ACTIVITY: Would you please retype, exactly, the lines of the listing below between the line with "3-oxoacyl-[acyl-carrier-protein] reductase (n-C16:0)" and the line with "3-hydroxyacyl-[acyl-carrier-protein] dehydratase (n-C16:0)", inclusive?
________________
One subsystem of EMBL GEMs Virgibacillus pantothenticus DSM 26, a genome-scale metabolic model of Virgibacillus pantothenticus DSM 26: 4 reactions and 4 genes.
The model file names no subsystems; reactions are grouped by the subsystem or pathway that their identifiers have in BiGG, VMH, KEGG or MetaCyc.

- AMP + Inorganic triphosphate ⇌ ADP + Diphosphate in the cytosol. Adenylate kinase (Inorganic triphosphate) (EC 2.7.4.3), encoded by KBP50_RS00995 [WP_050349618_1].
- CMP + H+ + H2O → Ammonium + UMP in the cytosol. CMP deaminase (EC 3.5.4.12), encoded by KBP50_RS07615 [WP_050353126_1].
- ATP + Ammonium + UTP → ADP + CTP + 2 H+ + Phosphate in the cytosol. CTP synthase  NH3 (EC 6.3.4.2), encoded by KBP50_RS19920 [WP_050350947_1].
- H+ + H2O + 5-Methylcytosine ⇌ Ammonium + Thymine in the cytosol. 5-Methylcytosine aminohydrolase (EC 3.5.4.1), encoded by tadA [WP_050350518_1].

Genes: KBP50_RS00995, KBP50_RS07615, KBP50_RS19920, tadA

Subsystem: Nucleotide Metabolism
3-oxoacyl-[acyl-carrier-protein] reductase (n-C8:0) | 3-Oxooctanoyl-[acyl-carrier protein] + proton + Nicotinamide adenine dinucleotide phosphate - reduced ⇌ (R)-3-Hydroxyoctanoyl-[acyl-carrier protein] + Nicotinamide adenine dinucleotide phosphate | cytosol | 1.1.1.100 | F461_RS0103035 or F461_RS0114260 or F461_RS0111275 | -
3-hydroxyacyl-[acyl-carrier-protein] dehydratase (n-C8:0) | (R)-3-Hydroxyoctanoyl-[acyl-carrier protein] → Water + trans-Oct-2-enoyl-[acyl-carrier protein] | cytosol | 4.2.1.59 | - | -
enoyl-[acyl-carrier-protein] reductase (NADH) (n-C8:0) | proton + Nicotinamide adenine dinucleotide - reduced + trans-Oct-2-enoyl-[acyl-carrier protein] → Nicotinamide adenine dinucleotide + Octanoyl-ACP (n-C8:0ACP) | cytosol | 1.3.1.9 | F461_RS0103305 | -
3-oxoacyl-[acyl-carrier-protein] synthase (n-C10:0) | proton + Malonyl-[acyl-carrier protein] + Octanoyl-ACP (n-C8:0ACP) → 3-Oxodecanoyl-[acyl-carrier protein] + acyl carrier protein + Carbon dioxide | cytosol | 2.3.1.41 | (F461_RS0111280 and (F461_RS0103025 or F461_RS0114335 or F461_RS0114275 or F461_RS0111265)) or F461_RS0114265 | -
3-oxoacyl-[acyl-carrier-protein] reductase (n-C10:0) | 3-Oxodecanoyl-[acyl-carrier protein] + proton + Nicotinamide adenine dinucleotide phosphate - reduced ⇌ (R)-3-Hydroxydecanoyl-[acyl-carrier protein] + Nicotinamide adenine dinucleotide phosphate | cytosol | 1.1.1.100 | F461_RS0114260 or F461_RS0103035 or F461_RS0111275 | -
3-hydroxyacyl-[acyl-carrier-protein] dehydratase (n-C10:0) | (R)-3-Hydroxydecanoyl-[acyl-carrier protein] → Water + trans-Dec-2-enoyl-[acyl-carrier protein] | cytosol | 4.2.1.59 | - | -
enoyl-[acyl-carrier-protein] reductase (NADH) (n-C10:0) | proton + Nicotinamide adenine dinucleotide - reduced + trans-Dec-2-enoyl-[acyl-carrier protein] → Decanoyl-ACP (n-C10:0ACP) + Nicotinamide adenine dinucleotide | cytosol | 1.3.1.9 | F461_RS0103305 | -
3-oxoacyl-[acyl-carrier-protein] synthase (n-C12:0) | Decanoyl-ACP (n-C10:0ACP) + proton + Malonyl-[acyl-carrier protein] → 3-Oxododecanoyl-[acyl-carrier protein] + acyl carrier protein + Carbon dioxide | cytosol | 2.3.1.41 | ((F461_RS0114275 or F461_RS0111265 or F461_RS0103025 or F461_RS0114335) and F461_RS0111280) or F461_RS0114265 | -
3-oxoacyl-[acyl-carrier-protein] reductase (n-C12:0) | 3-Oxododecanoyl-[acyl-carrier protein] + proton + Nicotinamide adenine dinucleotide phosphate - reduced ⇌ (R)-3-Hydroxydodecanoyl-[acyl-carrier protein] + Nicotinamide adenine dinucleotide phosphate | cytosol | 1.1.1.100 | F461_RS0111275 or F461_RS0103035 or F461_RS0114260 | -
3-hydroxyacyl-[acyl-carrier-protein] dehydratase (n-C12:0) | (R)-3-Hydroxydodecanoyl-[acyl-carrier protein] → Water + trans-Dodec-2-enoyl-[acyl-carrier protein] | cytosol | 4.2.1.59 | - | -
enoyl-[acyl-carrier-protein] reductase (NADH) (n-C12:0) | proton + Nicotinamide adenine dinucleotide - reduced + trans-Dodec-2-enoyl-[acyl-carrier protein] → Dodecanoyl-ACP (n-C12:0ACP) + Nicotinamide adenine dinucleotide | cytosol | 1.3.1.9 | F461_RS0103305 | -
3-oxoacyl-[acyl-carrier-protein] synthase (n-C14:0) | Dodecanoyl-ACP (n-C12:0ACP) + proton + Malonyl-[acyl-carrier protein] → 3-Oxotetradecanoyl-[acyl-carrier protein] + acyl carrier protein + Carbon dioxide | cytosol | 2.3.1.41 | (F461_RS0111280 and (F461_RS0114275 or F461_RS0111265 or F461_RS0103025 or F461_RS0114335)) or F461_RS0114265 | -
3-oxoacyl-[acyl-carrier-protein] reductase (n-C14:0) | 3-Oxotetradecanoyl-[acyl-carrier protein] + proton + Nicotinamide adenine dinucleotide phosphate - reduced ⇌ (R)-3-Hydroxytetradecanoyl-[acyl-carrier protein] + Nicotinamide adenine dinucleotide phosphate | cytosol | 1.1.1.100 | F461_RS0114260 or F461_RS0103035 or F461_RS0111275 | -
3-hydroxyacyl-[acyl-carrier-protein] dehydratase (n-C14:0) | (R)-3-Hydroxytetradecanoyl-[acyl-carrier protein] → Water + trans-Tetradec-2-enoyl-[acyl-carrier protein] | cytosol | 4.2.1.59 | - | -
enoyl-[acyl-carrier-protein] reductase (NADH) (n-C14:0) | proton + Nicotinamide adenine dinucleotide - reduced + trans-Tetradec-2-enoyl-[acyl-carrier protein] → Myristoyl-ACP (n-C14:0ACP) + Nicotinamide adenine dinucleotide | cytosol | 1.3.1.9 | F461_RS0103305 | -
3-oxoacyl-[acyl-carrier-protein] synthase (n-C16:0) | proton + Malonyl-[acyl-carrier protein] + Myristoyl-ACP (n-C14:0ACP) → 3-Oxohexadecanoyl-[acyl-carrier protein] + acyl carrier protein + Carbon dioxide | cytosol | 2.3.1.41 | ((F461_RS0103025 or F461_RS0114335 or F461_RS0114275 or F461_RS0111265) and F461_RS0111280) or F461_RS0114265 | -
3-oxoacyl-[acyl-carrier-protein] reductase (n-C16:0) | 3-Oxohexadecanoyl-[acyl-carrier protein] + proton + Nicotinamide adenine dinucleotide phosphate - reduced ⇌ R-3-hydroxypalmitoyl-[acyl-carrier protein] + Nicotinamide adenine dinucleotide phosphate | cytosol | 1.1.1.100 | F461_RS0111275 or F461_RS0114260 or F461_RS0103035 | -
3-hydroxyacyl-[acyl-carrier-protein] dehydratase (n-C16:0) | R-3-hydroxypalmitoyl-[acyl-carrier protein] → Water + trans-Hexadec-2-enoyl-[acyl-carrier protein] | cytosol | 4.2.1.59 | - | -
enoyl-[acyl-carrier-protein] reductase (NADH) (n-C16:0) | proton + Nicotinamide adenine dinucleotide - reduced + trans-Hexadec-2-enoyl-[acyl-carrier protein] → Nicotinamide adenine dinucleotide + Palmitoyl-ACP (n-C16:0ACP) | cytosol | 1.3.1.9 | F461_RS0103305 | -
3-oxoacyl-[acyl-carrier-protein] synthase (n-C18:0) | proton + Malonyl-[acyl-carrier protein] + Palmitoyl-ACP (n-C16:0ACP) → 3-Oxooctadecanoyl-[acyl-carrier protein] + acyl carrier protein + Carbon dioxide | cytosol | 2.3.1.41 | F461_RS0111280 and (F461_RS0111265 or F461_RS0114275 or F461_RS0103025 or F461_RS0114335) | -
________________
RESULT OF THIS TASK:
3-oxoacyl-[acyl-carrier-protein] reductase (n-C16:0) | 3-Oxohexadecanoyl-[acyl-carrier protein] + proton + Nicotinamide adenine dinucleotide phosphate - reduced ⇌ R-3-hydroxypalmitoyl-[acyl-carrier protein] + Nicotinamide adenine dinucleotide phosphate | cytosol | 1.1.1.100 | F461_RS0111275 or F461_RS0114260 or F461_RS0103035 | -
3-hydroxyacyl-[acyl-carrier-protein] dehydratase (n-C16:0) | R-3-hydroxypalmitoyl-[acyl-carrier protein] → Water + trans-Hexadec-2-enoyl-[acyl-carrier protein] | cytosol | 4.2.1.59 | - | -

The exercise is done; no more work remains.